Папаша Горемыка

Дюма Александр

I. РОДОСЛОВНАЯ, ИСТОРИЯ И ХАРАКТЕР ФРАНСУА ГИШАРА, ПО ПРОЗВИЩУ ГОРЕМЫКА

Прежде чем влиться у Шарантона в Сену, Марна вьется, изгибается и скручивается, словно змея, греющаяся на солнце; едва коснувшись берега реки, которая должна поглотить ее, она делает резкий поворот и спешит вперед, удаляясь еще на пять льё. Затем она во второй раз сближается с ней, чтобы снова уклониться от встречи, и, подобная стыдливой наяде, лишь нехотя решает покинуть тенистые, утопающие в зелени берега и соединить свои изумрудные воды с большой сточной канавой Парижа.

В одной из только что упомянутых нами излучин Марна образует полуостров безукоризненной формы, на перешейке которого находится селение Сен-Мор; по соседству с ним раскинулись деревни Шампиньи, Шенвьер, Бонёй и Кретей.

В 1831 году почти весь этот полуостров принадлежал прославленному семейству Конде. Он был, о чем свидетельствует его название Ла-Варенна, одним из многочисленных заповедных угодий этого воинственного рода, у которого склонность или, точнее, неистовая страсть к охоте передавалась из поколения в поколение.

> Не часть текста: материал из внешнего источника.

One subsystem of Path2Models BMID000000140599, a genome-scale metabolic model of Deinococcus geothermalis (strain DSM 11300): 22 reactions and 42 genes.
The model assigns no subsystems; reactions are grouped by the KEGG pathway of their KEGG reaction. Arrows are two-way because the pipeline did not curate directions.

reaction | equation | compartment | EC | gene rule | PMID
Butanoyl-CoA:oxygen 2-oxidoreductase | H(+) + crotonoyl-CoA(4-) + FADH2 <-> H(+) + butanoyl-CoA + FAD | intracellular | 1.3.3.6, 1.3.8.1, 1.3.8.7, 1.3.99.-, 1.3.99.2, 1.3.99.3 | Dgeo_2405 or Dgeo_0736 or Dgeo_2399 | -
Butanoyl-CoA:(acceptor) 2,3-oxidoreductase | H(+) + NADH(2-) + crotonoyl-CoA(4-) <-> butanoyl-CoA + NAD(+) | intracellular | 1.3.1.44, 1.3.8.1, 1.3.99.2 | Dgeo_2405 or Dgeo_0736 or Dgeo_2399 | -
Butanoyl-CoA:acetate CoA-transferase | acetyl-CoA(4-) + butyrate <-> butanoyl-CoA + acetate | intracellular | 2.8.3.8 | MetaCyc_GHMU_1328_MONOMER | -
butanal:NADP+ oxidoreductase (CoA-acylating) | H(+) + butanoyl-CoA + NADPH <-> butanal + CoA + NADP(+) | intracellular | 1.2.1.10, 1.2.1.57 | - | -
R03545 | H(+) + butanal + NADPH <-> butan-1-ol + NADP(+) | intracellular | 1.1.1.- | - | -
R03544 | H(+) + NADH(2-) + butanal <-> butan-1-ol + NAD(+) | intracellular | 1.1.1.- | - | -
(S)-3-Hydroxybutanoyl-CoA:NAD+ oxidoreductase | H(+) + NADH(2-) + acetoacetyl-CoA(4-) <-> (S)-3-hydroxybutanoyl-CoA(4-) + NAD(+) | intracellular | 1.1.1.157, 1.1.1.211, 1.1.1.35 | Dgeo_0617 or Dgeo_0754 or Dgeo_1444 | -
(S)-3-Hydroxybutanoyl-CoA hydro-lyase | H2O + crotonoyl-CoA(4-) <-> (S)-3-hydroxybutanoyl-CoA(4-) | intracellular | 4.2.1.-, 4.2.1.116, 4.2.1.17, 4.2.1.55 | Dgeo_2162 or Dgeo_1595 or MetaCyc_GHMU_145_MONOMER or MetaCyc_GHMU_1625_MONOMER or MetaCyc_GHMU_1829_MONOMER or MetaCyc_GHMU_1951_MONOMER | -
(S)-3-Hydroxybutanoyl-CoA:NADP+ oxidoreductase | H(+) + acetoacetyl-CoA(4-) + NADPH <-> (S)-3-hydroxybutanoyl-CoA(4-) + NADP(+) | intracellular | 1.1.1.157, 1.1.1.35 | Dgeo_1444 or Dgeo_0617 or Dgeo_0754 | -
Succinate-semialdehyde:NADP+ oxidoreductase | 2 H(+) + succinate(2-) + NADPH <-> 4-oxobutanoate + H2O + NADP(+) | intracellular | 1.2.1.16, 1.2.1.79 | Dgeo_1120 or MetaCyc_GHMU_1142_MONOMER | -
Succinate-semialdehyde:NAD+ oxidoreductase | 2 H(+) + NADH(2-) + succinate(2-) <-> 4-oxobutanoate + H2O + NAD(+) | intracellular | 1.2.1.16, 1.2.1.24 | Dgeo_1120 or MetaCyc_GHMU_2798_MONOMER | -
(R)-3-Hydroxybutanoate:NAD+ oxidoreductase | (R)-3-hydroxybutanoate + NAD(+) <-> H(+) + NADH(2-) + acetoacetate | intracellular | 1.1.1.30 | Dgeo_0952 | -
succinyl-CoA:acetoacetate CoA-transferase | acetoacetate + succinyl-CoA(5-) <-> acetoacetyl-CoA(4-) + succinate(2-) | intracellular | 2.8.3.5 | Dgeo_0808 or Dgeo_0809 or Dgeo_1306 | -
Acetyl-CoA:acetyl-CoA C-acetyltransferase | CoA + acetoacetyl-CoA(4-) <-> 2 acetyl-CoA(4-) | intracellular | 2.3.1.16, 2.3.1.9 | Dgeo_0755 or Dgeo_1305 or Dgeo_1441 or Dgeo_1883 | -
Acetyl-CoA:formate C-acetyltransferase | CoA + pyruvate <-> acetyl-CoA(4-) + formate | intracellular | 1.97.1.4, 2.3.1.54 | Dgeo_0353 or Dgeo_1561 or Dgeo_1562 or Dgeo_1886 or Dgeo_1887 or Dgeo_2323 or Dgeo_2341 | -
pyruvate:ferredoxin 2-oxidoreductase (CoA-acetylating) | H(+) + CO(2) + reduced ferredoxin + acetyl-CoA(4-) <-> CoA + oxidized ferredoxin + pyruvate | intracellular | 1.2.7.-, 1.2.7.1 | Dgeo_0353 or Dgeo_1561 or Dgeo_1562 or Dgeo_1886 or Dgeo_1887 or Dgeo_2323 or Dgeo_2341 | -
pyruvate:pyruvate acetaldehydetransferase (decarboxylating) | H(+) + 2 pyruvate <-> CO(2) + 2-acetyllactate | intracellular | 2.2.1.6, 4.1.3.18 | Dgeo_0601 or Dgeo_0602 or MetaCyc_GHMU_618_MONOMER | -
4-aminobutyrate transaminase (pyruvate dependent) | 4-oxobutanoate + L-alanine zwitterion <-> 4-aminobutanoate + pyruvate | intracellular | 2.6.1.-, 2.6.1.96 | Dgeo_0989 | -
4-aminobutanoate:2-oxoglutarate aminotransferase | 4-oxobutanoate + L-glutamate <-> 4-aminobutanoate + 2-oxoglutarate | intracellular | 2.6.1.19 | Dgeo_0989 or MetaCyc_GHMU_1011_MONOMER | -
Succinate:ubiquinone oxidoreductase | succinate(2-) + Ubiquinone <-> Ubiquinol + fumarate(2-) | intracellular | 1.3.5.1 | Dgeo_0886 or Dgeo_0887 or Dgeo_0888 or Dgeo_0889 | -
(3R)-3-Hydroxybutanoyl-CoA hydro-lyase | H2O + crotonoyl-CoA(4-) <-> (R)-3-hydroxybutanoyl-CoA(4-) | intracellular | 1.1.1.36, 4.2.1.55 | Dgeo_1595 | -
ATP:butanoate 1-phosphotransferase | ATP + butyrate <-> butanoyl phosphate(2-) + ADP | intracellular | 2.7.2.7 | Dgeo_1383 or MetaCyc_GHMU_1408_MONOMER | -

Genes: Dgeo_2405, Dgeo_0736, Dgeo_2399, Dgeo_0617, Dgeo_0754, Dgeo_1444, Dgeo_2162, Dgeo_1595, MetaCyc_GHMU_145_MONOMER, MetaCyc_GHMU_1625_MONOMER, MetaCyc_GHMU_1829_MONOMER, MetaCyc_GHMU_1951_MONOMER, Dgeo_0755, Dgeo_1305, Dgeo_1441, Dgeo_1883, Dgeo_0952, Dgeo_0808, Dgeo_0809, Dgeo_1306, Dgeo_1120, MetaCyc_GHMU_2798_MONOMER, MetaCyc_GHMU_1142_MONOMER, Dgeo_0989, MetaCyc_GHMU_1011_MONOMER, Dgeo_0601, Dgeo_0602, MetaCyc_GHMU_618_MONOMER, Dgeo_1383, MetaCyc_GHMU_1408_MONOMER, Dgeo_0353, Dgeo_1561, Dgeo_1562, Dgeo_1886, Dgeo_1887, Dgeo_2323, Dgeo_2341, Dgeo_0886, Dgeo_0887, Dgeo_0888, Dgeo_0889, MetaCyc_GHMU_1328_MONOMER

Subsystem: Butanoate metabolism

Вследствие своего необычного расположения полуостров у Сен-Мора оставался совершенно безлюдным вплоть до 1772 года, несмотря на близость города и на скопление людей и новых построек в его окрестностях. Широкая глубоководная лента, опоясывающая его, защищала обитавших там зайцев, фазанов и куропаток от сетей, силков, капканов и других орудий браконьеров; звери и птицы долгое время жили здесь почти в таком же спокойствии, как их сородичи в лесах Нового Света, но время от времени залпы ружей великосветских охотников, нарушавшие тишину, напоминали им, что они не более чем дичь, хотя и королевская дичь.

В 1793 году земли Ла-Варенны, ставшие национальными имуществами, были выставлены на продажу, но ее песчаная почва, равно как ее чахлые березовые и дубовые рощи, столь мало соблазнили перекупщиков, что, когда последний из Конде вернулся в 1814 году из эмиграции, он нашел полуостров еще более пустынным, чем тот был прежде. Однако если люди так и не заполонили Ла-Варенну в ходе своих переселений, то мохнатый и пернатый народец, прежде кишевший в ее полях и лесах, напротив, был безжалостно низведен до уровня постоянства.

II. ОТДАВ ДОЛЖНОЕ РОДОСЛОВНОЙ ФРАНСУА ГИШАРА, МЫ ПЕРЕХОДИМ К ИСТОРИИ ЕГО ЛЮБВИ И К ТОМУ, ЧТО ИЗ НЕЕ ВОСПОСЛЕДОВАЛО

В последующие дни Франсуа Гишар был весьма рассеян.

Он забывал насаживать червяков на свои удочки, и только совсем уж безмозглая рыба могла бы клюнуть на голое острое железо, которым рыбак вознамерился ее прельстить.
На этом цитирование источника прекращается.